▶ _Extracted information_
#####
Cardiolipin Biosynthesis CL(11:0/13:0/24:0/24:0) (SMP0183671)

Organism: Homo sapiens
Category: Metabolite Pathway / Metabolic

Description
Cardiolipin (CL) is an important component of the inner mitochondrial membrane where it constitutes about 20% of the total lipid composition. It is essential for the optimal function of numerous enzymes that are involved in mitochondrial energy metabolism (Wikipedia). Cardiolipin biosynthesis occurs mainly in the mitochondria, but there also exists an alternative synthesis route for CDP-diacylglycerol that takes place in the endoplasmic reticulum. This second route may supplement this pathway. All membrane-localized enzymes are coloured dark green in the image. First, dihydroxyacetone phosphate (or glycerone phosphate) from glycolysis is used by the cytosolic enzyme glycerol-3-phosphate dehydrogenase [NAD(+)] to synthesize sn-glycerol 3-phosphate. Second, the mitochondrial outer membrane enzyme glycerol-3-phosphate acyltransferase esterifies an acyl-group to the sn-1 position of sn-glycerol 3-phosphate to form 1-acyl-sn-glycerol 3-phosphate (lysophosphatidic acid or LPA). Third, the enzyme 1-acyl-sn-glycerol-3-phosphate acyltransferase converts LPA into phosphatidic acid (PA or 1,2-diacyl-sn-glycerol 3-phosphate) by esterifying an acyl-group to the sn-2 position of the glycerol backbone. PA is then transferred to the inner mitochondrial membrane to continue cardiolipin synthesis. Fourth, magnesium-dependent phosphatidate cytidylyltransferase catalyzes the conversion of PA into CDP-diacylglycerol. Fifth, CDP-diacylglycerol--glycerol-3-phosphate 3-phosphatidyltransferase synthesizes phosphatidylglycerophosphate (PGP). Sixth, phosphatidylglycerophosphatase and protein-tyrosine phosphatase dephosphorylates PGP to form phosphatidylglycerol (PG). Last, cardiolipin synthase catalyzes the synthesis of cardiolipin by transferring a phosphatidyl group from a second CDP-diacylglycerol to PG. It requires a divalent metal cation cofactor.

Reactions among these elements
1. Dihydroxyacetone phosphate + NADH => Glycerol 3-phosphate + NAD; enzyme: Glycerol-3-phosphate dehydrogenase [NAD(+)], cytoplasmic (GPD1)

Proteins
Glycerol-3-phosphate dehydrogenase [NAD(+)], cytoplasmic (GPD1, P21695); 1-Acyl-sn-glycerol-3-phosphate acyltransferase epsilon (AGPAT5, Q9NUQ2); Phosphatidate cytidylyltransferase 2 (CDS2, O95674); CDP-diacylglycerol--glycerol-3-phosphate 3-phosphatidyltransferase, mitochondrial (PGS1, Q32NB8); Phosphatidylglycerophosphatase and protein-tyrosine phosphatase 1 (PTPMT1, Q8WUK0); Cardiolipin synthase (CRLS1, Q9UJA2); Glycerol-3-phosphate acyltransferase

Genes in the diagram
GPAM

Metabolites
CDP-DG(24:0/24:0); Coenzyme A; Cytidine monophosphate; Cytidine triphosphate; Dihydroxyacetone phosphate; Glycerol 3-phosphate; Hydrogen Ion; NAD; NADH; PG(16:0/16:0); Phosphate; Pyrophosphate; Tridecanoyl-CoA; Undecanoyl-CoA; Water

References
PMID 16678169, PMID 21173190, PMID 22409430, PMID 18238778, PMID 16460752, PMID 24549054, PMID 7772607, PMID 14702039, PMID 17974005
#####
▶ _Instructions to follow_
Take each line above that holds the string "NADH" and copy it.

▶ _Reply to the task_
1. Dihydroxyacetone phosphate + NADH => Glycerol 3-phosphate + NAD; enzyme: Glycerol-3-phosphate dehydrogenase [NAD(+)], cytoplasmic (GPD1)
CDP-DG(24:0/24:0); Coenzyme A; Cytidine monophosphate; Cytidine triphosphate; Dihydroxyacetone phosphate; Glycerol 3-phosphate; Hydrogen Ion; NAD; NADH; PG(16:0/16:0); Phosphate; Pyrophosphate; Tridecanoyl-CoA; Undecanoyl-CoA; Water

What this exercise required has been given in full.